— Да уж, подленько, — вздохнул я.
— Слушай, Владислав, а давай узнаем, кто его так, и накажем? — предложила Стелла.
— Хм… Ну давай.
Тут встрепенулась Войс:
— Ребята, а вам не кажется, что так неправильно? Есть же полиция, и…
— Полиция есть — а особого наказания за избиение священников — нет, — отрезала Стелла. — И вообще, Войс, уж ты-то, как член группировки Зеродиса, лучше бы вспомнила, какими методами твоя группа добивается справедливости, и помолчала!
Она припарковалась у обочины, мы вышли и быстро нагнали прихрамывающего священника.
— Здравствуйте, святой отец, — негромко сказала Стелла.
Тот обернулся, и на коротком расстоянии стало лучше видно, что у него пластырем заклеено серьезное рассечение скулы.
— Благослови вас господь, дети мои. Чем я могу вам помочь?
— Это мы вам хотим помочь. Скажите, кто это вас так отделал — и мы его или их как следует накажем.
Он несколько секунд хлопал глазами, а затем улыбнулся:
— Господь с вами, дети мои, да никто. Я просто с биде упал.
— С такими-то последствиями⁈ — удивилась Стелла.
— Ну как видите. Это меня господь наказал за то, что чаркой злоупотребил. И руку сломал, и головой приложился — а все оттого, что алкоголь застлал мой взор и чувства притупил.
Мы пожелали ему поправляться, попрощались и пошли обратно к машине.
Отойдя на приличное расстояние, я шепотом спросил у Стеллы:
— А что такое «биде»?
— Понятия не имею, — тихо ответила Стелла, — я последний раз в церкви была пятнадцать лет назад.
Кое-что о мести…
Отойдя на приличное расстояние, я шепотом спросил у Стеллы:
— А что такое «биде»?
— Понятия не имею, — тихо ответила Стелла, — я последний раз в церкви была пятнадцать лет назад.
Мы сели обратно в машину и поехали.
Дорогу скоротали разговорами и том о сем, рассказами о разных забавных случаях из жизни, своей или чужой. Закономерно, что у каждого рассказы были с уклоном в «личную специфику», потому над рассказом Войс о ее хакерских переделках смеялась только Стелла, я просто ничего не понял.
Потом Стелла поведала нам, как можно провозить через границу разные запрещенные бумаги.
— Средство проще некуда: берется порножурнал для геев, бумаги кладутся между страницами — и вуаля. Его никто не будет смотреть, а напряжение человека, везущего контрабанду, спишут на стыдливость.
— Почему обязательно для геев? — не врубилась Войс.
— Потому что журнал с голыми девочками таможенник обязательно тщательно пролистает. Для него получается совмещение работы с приятным, и есть железное оправдание — «досматриваю вещи». Работа у него такая, какие претензии? А если журнал с геями — нормальному мужику мало того что смотреть противно, так еще и коллеги будут подшучивать, дескать, а вы знаете, что Джона на днях видели с гейским журналом?
— Хм… Забавный способ, буду иметь в виду, — сказала Войс.
Стелла захихикала:
— Только это еще не самое веселое. Один приятель брата таким образом возил за границу незадекларированные деньги. И вот однажды его взяли, потому что таможенник попался голубой.

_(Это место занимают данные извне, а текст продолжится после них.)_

Gene lists read by software from the paper's tables and supplementary files (Rummagene). Names were converted to human gene symbols, whatever the organism studied; row order is not kept.

Genes (24): ALKBH3, ALKBH5, FMR1, HNRNPA2B1, HNRNPC, IGF2BP1, IGF2BP2, IGF2BP3, METTL14, METTL16, METTL4, METTL5, PRRC2A, RBM15, RBM15B, RBM33, RBMX, WTAP, YTHDC1, YTHDC2, YTHDF1, YTHDF3, ZC3H13, ZCCHC4
Column: v1.xml-TABLE_1-Full_names; v2.xml-TABLE_1-Full_names

Genes (8): ACSL4, BECN1, FTH1, FYN, GPX4, NCOA4, SLC7A11, TFRC
Column: v1.xml-TABLE_2-Ferroptosis_targets; v2.xml-TABLE_2-Ferroptosis_targets

Genes (5): IGF2BP2, IGF2BP3, YTHDC2, YTHDF1, YTHDF2
Column: v1.xml-TABLE_4-Readers; v2.xml-TABLE_4-Readers

Genes (8): METTL14, METTL16, METTL3, METTL5, RBM15, VIRMA, WTAP, ZC3H13
Column: v1.xml-TABLE_7-Writer; v2.xml-TABLE_7-Writer

Genes (11): ALKBH5, FMR1, HNRNPA2B1, IGF2BP1, IGF2BP2, IGF2BP3, YTHDC1, YTHDC2, YTHDF1, YTHDF2, YTHDF3
Column: v1.xml-TABLE_7-Reader; v2.xml-TABLE_7-Reader

Genes (26): ACSL3, ACSL4, ACSL5, ATF4, ATG5, CBS, CREB1, DECR1, DUOX1, FGFR4, FOXM1, FTH1, GCLM, GPX4, HOXA13, KRAS, LCN2, NOA1, OTUB1, PARK7, PGK1, PROM2, RRM2, SCD, SLC7A11, VDAC2
Column: v1.xml-TABLE_7-Targets; v2.xml-TABLE_7-Targets

Genes (8): ALKBH5, FTO, IGF2BP3, METTL14, METTL3, YTHDC2, YTHDF1, ZC3H13
Column: v1.xml-TABLE_8-m6A_targets; v2.xml-TABLE_8-m6A_targets

Paper: PMC13378040
Gene lists read by software from the paper's tables and supplementary files (Rummagene). Names were converted to human gene symbols, whatever the organism studied; row order is not kept.

Genes (13): CSAG1, DDX53, FATE1, FMR1NB, FTHL17, GAGE1, IL13RA1, LUZP4, MAGEC1, MAGEC2, NXF2, PAGE5, SAGE1
Column: IJBMS-20-967.nxml--CTA_gene_family
Caption: roles in male fertility, as mice deficient of single CTAs commonly demonstrate decreased fertility (**Table 2**)  Cancer/Testis genes roles in reproductionCT80.2TDRD1TDRD6MAELCT93PLAC1AKAP4ROPN1ADAM2DKKL1CT8TEX15SYCE1SPO11HORMAD1CT33CTCFLBRDTTDRD4CT 121THEGTMEFF2NXF2LDHCODF2TAF7L

Genes (12): CAGE1, DDX53, FATE1, FMR1NB, FTHL17, LUZP4, MAGEC1, MAGEC2, NXF2, PAGE5, SAGE1, TFDP3
Column: IJBMS-20-967.nxml--CT_family

Genes (18): ADAM2, AKAP4, BRDT, CTCFL, DKKL1, HORMAD1, LDHC, MAEL, NXF2, PLAC1, ROPN1, SPMAP2, SPO11, SYCE1, TAF7L, TDRD1, TDRD6, TEX15
Column: IJBMS-20-967.nxml--Unnamed_0

Genes (24): ADAM2, AKAP4, BRDT, CALR3, CTCFL, DKKL1, HORMAD1, LDHC, MAEL, MORC1, NXF2, ODF2, PLAC1, RNF17, ROPN1, SPMAP2, SPO11, SYCE1, SYCP1, TAF7L, TDRD1, TDRD6, TEX15, TMEFF2
Column: IJBMS-20-967.nxml--CT_Family

Paper: PMC5651463
Paper: PMC8915541
Source: Rummagene, which extracts columns of genes from supplementary tables. Genes are given as human symbols even where the study used another organism, and not in the table's order.

Column: 13046_2022_2266_MOESM4_ESM.xlsx-Sheet2-gene_symbol
Caption: Additional file 4
Genes (20): FGFR4 FGF13 FGFR1 FGF11 FGF1 FGF12 FGF22 FGF5 FGF2 FGF21 FGF7 FGF18 FGF10 FGFR2 FGF14 FGF20 FGF8 FGF9 FGF17 FGFR3
Column: EMMM-15-e17761-s001.xlsx-HaCaT-preyGene
Caption: and in the presence or absence of MG‐132. All hits are listed in Dataset **EV1**  Dataset EV1  Click here for additional data file
Genes (587): SART1, KRT13, SERPINB4, CAPN1, TIMM50, COL17A1, KANSL3, HSP90AA1, HNRNPK, GNB1, GSDMA, MYOF, HDAC1, NFE2L3, DDOST, CTSD, HNRNPA1, MAFF, SERPINB5, MKI67, JUNB, STAT1, H1-2, AKAP1, TIPRL, ARGLU1, KRT5, ERAL1, HAL, RUVBL2, ARF6, HIF1A, ZCCHC17, EXO1, PSMB5, ACACB, TKT, ACACA, TMEM33, CRYBG1, EVPL, LRRC42, NAT10, KRT8, NRIP1, RPL19, ATF6, RPA1, PRR12, OBI1, CNP, SRRM1, MIDEAS, SUMF2, NPM1, PLS3, CKAP4, JUP, RBM34, DDX3X, GGCT, NOL10, SEH1L, NUMA1, PRPF4, ZNF644, SMCHD1, HSPB1, RPS6, UGGT1, HSPA8, TUBB, RANBP2, RUVBL1, MCM2, RPS11, NHP2, SMARCA5, DDX39A, H1-1, ENO1, EMSY, HSPA9, SPEN, MCCC2, HYOU1, RPP30, LUC7L2, KRT2, SETX, RPS9, KRT17, MRPS12, RPL22, RPL4, RP9, AGPS, YEATS2, NR3C1, SLC25A6, SART3, DVL2, RPN1, GNAS, MGA, ATP5F1A, RNH1, TNRC18, H2BC12, KMT2A, CAT, PSMD4, TANC1, HNRNPL, DHX29, BCOR, SLC25A5, MTA2, CRYBG3, RPL8, GANAB, PSMA1, FSCN1, ARF5, HRNR, RNF169, MGST3, PKP3, FKBP15, DSP, NFIC, DTL, SQSTM1, BACH1, SHMT2, JMJD1C, KRT80, FLG, TCF20, ACOT8, HCFC1, TGM1, SLTM, SRSF2, KRT9, ANXA1, GRHL3, PIAS1, GOLGA2, DBT, RPL28, VDAC2, HR, SRP14, GTF3C3, PCCA, SFN, PYGB, RIF1, YTHDF2, RPL27A, ATP2A2, DHCR24, PSMD3, ACTB, RPL36AL, LMAN1, COXFA4, ANXA2, COPB1, EEF2, HCFC2, DSC2, RPN2, KPRP, PKP1, ASXL2, PSMC5, ANO1, TRIM29, RBM27, SLC16A3, ADAR, MSL1, TUFM, PRSS1, DCD, ANO5, HACD2, ALDOA, PPAN, HNRNPC, HNRNPH1, HP1BP3, SLC16A1, GSTP1, TCP1, EIF2S1, ZNF217, GPNMB, CALML3, POLR2A, NCLN, CALM1, BRD8, ERLIN1, COL1A1, RAB5C, FDPS, ADIRF, TACSTD2, OGDH, GTF3C1, CDK12, PPIG, RPS27, RPL7A, IWS1, INTS12, DDX21, POLD3, KRT16, FABP5, TUBA1B, THOC2, SAFB, HNRNPM, MYH9, EPRS1, S100A8, USP42, YWHAZ, PCBP1, FASN, NFRKB, KIF20B, L3MBTL3, OGT, CDSN, VDAC3, H1-3, MAFG, LRIF1, BBX, IK, TAF6, MYL6, YTHDC1, ELOVL1, RBMX, HADHA, FANCI, FAU, GTF3C5, SIN3A, ERCC3, EEF1A1, MAFK, SRRM2, AHR, DVL3, ORC1, VPS26A, KRT6A, PLEC, RPL3, ESYT1, HNRNPD, ZNF318, CBLN3, COL1A2, PCCB, RAB13, SMARCA4, TOX4, NUP160, IDH3A, TBL2, CBX3, ACTN4, WASHC5, BLMH, H1-10, HM13, CALML5, RESF1, KRT14, CFL1, PRPF40A, LAD1, PKM, CCZ1B, KRT78, RPL36A, CDC20, KRT15, KPLCE, AHNAK, ATAD3A, ZBTB11, DDX24, RPL23, ZNF79, TOMM40, ARF3, MGST2, APH1A, DNAJC10, CHD8, KNL1, CALR, ARID1A, CNIH4, TXN, ZNF687, RRS1, RPL10, SRSF7, S100A9, SQOR, RPS28, EIF4A1, PC, RPL5, H1-4, TUBA4A, LMNA, IFI16, HNRNPA0, PCBP2, IDE, RPL17, SUCLG1, CASP14, S100A11, DSC1, EPB41L1, EIF5A, TOR1AIP1, ELAC2, PRCC, SERPINB12, RAN, HSPA1A, PPIB, SPTLC1, C1orf35, RPL37, TECR, BPTF, SRSF4, LAMB3, DVL1, RPL11, ING3, CEBPB, KDSR, TASOR2, COBLL1, RBM39, ZC3H11A, MISP, RPS12, RPL23A, ZC3H14, NOP2, TAF9, KDM2A, TTF1, H1-0, MT-CO2, PRDX1, KRT79, EPC2, TMEM63A, COTL1, ATP1A1, CKAP2, EPC1, PRR14L, RNPEP, PSMB6, LRPPRC, KRT6B, SLC25A3, DSG1, AHCTF1, PEBP1, CLSPN, RPL24, EPCAM, SREBF1, HNRNPU, CPT1A, QSER1, P4HB, SLC1A5, DCHS1, TPI1, ERAP1, PNN, SRSF1, RAP2A, PDIA3, EP400, RPL35A, KRT4, TUBB4B, SLC2A1, ZWINT, H1-5, TP53, AHSA1, HMGA1, HLCS, CCNT1, CD2BP2, SRSF3, SERPINB3, ITPRID2, SUMO3, LDHA, GAPDH, ADNP, ARL6IP4, SEC61A1, FBL, PER1, SUGT1, SNW1, STT3A, DNAJB1, TPX2, NSD1, NCOR1, FLII, RPL13, SUCLA2, DDX46, ITGB4, AHNAK2, TJP2, ETFA, FLG2, PDIA4, MCM10, INTS1, RBBP8, TRAP1, RPS4X, SLC7A5, DSC3, POLR1F, PPARGC1B, PHLDA1, RPS3A, PIGK, SUZ12, IVL, ASPH, ARL1, KRT23, PDIA6, MIA3, RACK1, SON, RPL6, DIDO1, KRT1, ABCF1, TGM3, RPS20, ACTC1, GLUL, FDXR, HDAC2, RSL1D1, SENP3, NONO, HLA-E, CASZ1, PHF6, KRT7, ARG1, RPS16, SPCS2, CEPT1, RPS8, ELF1, SERBP1, ACOT7, CALU, TSFM, PPL, DNAJC11, SLC3A2, PSMA6, G3BP1, LRPAP1, KAT5, MRPS11, FLNA, HACD3, HNRNPA3, SLC25A10, DHX9, CTTN, EHMT1, TMTC3, SETD1A, CAPZA2, ARF4, HNRNPA2B1, TARDBP, ADRM1, SREK1IP1, EBNA1BP2, ZNF326, KNOP1, KIF18B, RPL18A, KRT77, LOC102724594, RBBP6, HSPA5, ATF6B, RPS3, RBM15, LIN54, S100A16, PKP2, ZNF148, IGF2R, ACADVL, MCM7, LBR, STT3B, ZC3HAV1, RRBP1, MCCC1, RPS15A, HSP90B1, CANX, DDX17, FERMT1, ACOT9, LAMC2, TP63, ERCC5, RPS23, NKRF, HSD17B10, RAB1A, TCOF1, RPL29, CAD, MED1, TRIR, RPS27A, SLC25A11, NUP214, RAB21, PLP2, KIF11, BICD2, PRDX2, UQCRC2, BRCA1, RPL15, LUC7L3, HSP90AB1, ZC3H18, PRKCSH, CDCA2, MFSD11, LAMA3, KRT3, SERPINH1, EIF4A3, SSR4, ANLN, AURKB, POF1B, RPS14, ELAVL1, EXOSC10, KRT10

— И он тщательно просмотрел журнал с мальчиками⁈ — заржала Войс.
— Именно! Воистину, нет в этом мире иной гарантии, кроме той, что однажды ты умрешь, ха-ха! Хотя Владислав бы с этим мог поспорить. Владислав, а ты, наверное, знаешь куда более забавные способы провоза контрабанды?

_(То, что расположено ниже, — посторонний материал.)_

Gene lists read by software from the paper's tables and supplementary files (Rummagene). Names were converted to human gene symbols, whatever the organism studied; row order is not kept.
Gene lists read by software from the paper's tables and supplementary files (Rummagene). Names were converted to human gene symbols, whatever the organism studied; row order is not kept.
Column: mmc2.xlsx-Table_S40-Her2
Genes (410): HSD3B1, MAX, CCR1, GDF9, BARX1, CTSG, PMCH, TPM1, TNFSF11, FPR2, MYO18B, GRM4, FOSL1, PSMC5, ACTL6B, POMC, CYP1A1, ACTA1, TP53, RPS6KA2, CREBBP, PCSK1, UGT2B28, ILK, GABARAP, NDC80, DISC1, DDC, ADH7, UBE2I, DLX2, VIL1, NKX2-5, SELL, IL6, CDCA5, E2F1, VCAN, SMARCB1, LIG1, CHD3, OLIG1, CCL20, NDEL1, CP, MYBPC1, NEB, PLA2G2A, TK1, SIX3, CAPN1, CCL19, NCOR1, DTL, PDPK1, S100A7, CXCR1, IL2RA, AHSG, SETDB1, STAT6, KISS1R, MYL2, CALM1, NEFL, HSPA5, BRCA1, CCL11, CYP2C19, TRIM63, CCR3, CCR5, CYP2B6, SRF, F13A1, TNNT1, ACTB, PRKACA, CALM2, PRSS1, CAMK2D, SPI1, TRH, SOX9, CEACAM5, CDH15, OSM, ATXN1, TOP2A, NR5A1, ZYX, CXCL9, CTNNB1, HDAC1, MYBL2, MYD88, CDK5R2, TFF1, MMP3, NUF2, TNNI1, CDC6, ASCL1, FIBCD1, CDC20, CPLX2, CYP19A1, SERPINE1, NMU, CTSB, XPA, ACTN1, FGB, BIRC5, COL2A1, HSD17B6, LUZP1, EPO, TIMP1, KCNQ2, SDC1, PAX7, MMP2, CSNK1D, PRKG1, MAPK3, CLDN6, CDK5, CCR8, VIM, MYOD1, UBE2C, MAGEA12, EZH2, RUNX2, MYLK2, CAMKK1, DLG4, IRF9, CXCL8, UGT1A7, PRKCZ, SMAD2, TPX2, KCNJ6, TUBB3, GNG4, TAT, DLX1, PDCD11, GAD1, HAPLN1, PRKDC, PAX5, SULT1E1, NPW, CRH, ISG15, FOXA2, ENTPD8, CNTN2, KIF18A, CD44, HDAC2, MED1, MMP10, MAGEA3, KHDRBS1, NFKBIA, MYBPC2, EXO1, SOX2, BCAN, PDX1, PIK3CA, PAX2, GNAI2, CA9, DLX5, ACTN2, CDK1, AURKB, CEP55, AMBP, PBK, TTK, AKR1B10, NFKB1, COL11A1, TLX1, GATA4, EWSR1, RELA, RAC1, KREMEN2, KIF4A, NEK2, APOA1, FGL1, NR0B1, COL1A1, SERPINA1, COMP, BIRC3, IL20, AKT1, SIX1, PLG, BGN, GSTA3, TNF, PLCB3, MYPN, CASP14, TCF4, S100P, MKI67, DVL3, TRAF6, PTGER3, RRM2, PRAME, CCL7, KNG1, PGC, HTT, MYT1, SP1, FN1, CCNB1, CTSK, OPRD1, RAD21, COL16A1, CTBP2, MMP9, BMPR1B, COL18A1, REST, PITX1, SCT, LACRT, CXCL13, FBN2, SPP1, CCNA2, TTN, CXCR5, CTCF, BTK, PRKAB1, GNAT3, KISS1, ORM1, CRYBA2, UGT2B10, FGR, CNTNAP2, CAMK2B, TYRP1, DLG1, IGSF21, LBP, NID1, COL5A1, MAFK, COL1A2, UGT1A6, GNG3, TCL1A, COMT, PLAU, TRAF3, MAPK10, CSRP3, S100Z, WT1, F2, MAGEA4, TTR, FOXA1, CACNA1S, CHEK1, IL12B, ITGAM, UBC, NCAN, PIK3R2, APOH, CAMP, BUB1, INS-IGF2, CAMK2A, CDK2, UNC119, KRT20, RGS7, IL1B, CCDC85B, TRPA1, TGFBR1, PTPRN, EEF1A2, FBLN2, NEK6, SELE, JUN, TCAP, MAPK1, PNMT, EEF1G, PLCG1, HMGXB4, SUZ12, IGF2BP1, COL4A6, PTPRC, MAGEA6, GDNF, STAT1, NOG, MAPK8, EEF1A1, PRKCA, COL12A1, CHRM4, SIN3A, MYC, FBP2, TBX20, JUND, S100A8, E2F4, GCG, SYT5, KIF20A, ACAN, GHRH, ATF4, NT5C1A, SHH, NCOA2, MELK, RNF216, CXCL5, CYP1A2, GNG13, RAMP1, TNNI2, HP, TLE1, MYOZ2, CDCA2, DCN, FXR2, HLA-A, IAPP, GATA2, NR3C1, FGA, MMP13, CDH2, CXCL10, SP5, E2F8, TGM2, STAT3, GATA5, CNBP, TGFBI, LTF, HJURP, NKX2-2, DLGAP5, ITPKA, KIF1A, LHX2, CTSE, CCL18, ANKRD1, CXCL11, HPD, NRAP, ZNF274, DPYSL5, CCR7, TLN1, F2R, HSD3B2, MYL11, CCNE1, PTK2, PRL, COL10A1, PPP1CC, MYOG, CIAO1, PFKFB3, NTSR1, HOXB13, EP300, COL4A1, FGG, NR2C2, CALML5, IMMT, SPIB, HTR3A, TP73, S100A9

Я, вольготно развалившись на заднем сидении, зевнул.
— Я знаю только один способ провоза контрабанды.
— Какой же? — встрепенулась Стелла.
— Тот, который ты только что озвучила. Понимаешь, Стелла, я никогда не возил контрабанду. Я стараюсь существовать в человеческом обществе предельно мирно и потому без необходимости не нарушаю законов. А если все же иду на преступление — ну там, у мафии чемодан денег упереть — то обычно ворую у тех, кто не может заявить в полицию… Впрочем, иногда приходится вступать в конфликт с законом… Было дело, вроде бы, в пятнадцатом веке в Италии, в эпоху Ренессанса, в тюрьму по ложному обвинению посадили одну юную вдову, которую я пристрастился утешать по ночам… Ну, отвергнутый ухажер накатал донос… В общем, чтобы сразу вас заинтересовать — я ее из этой тюрьмы выпускал шестнадцать раз.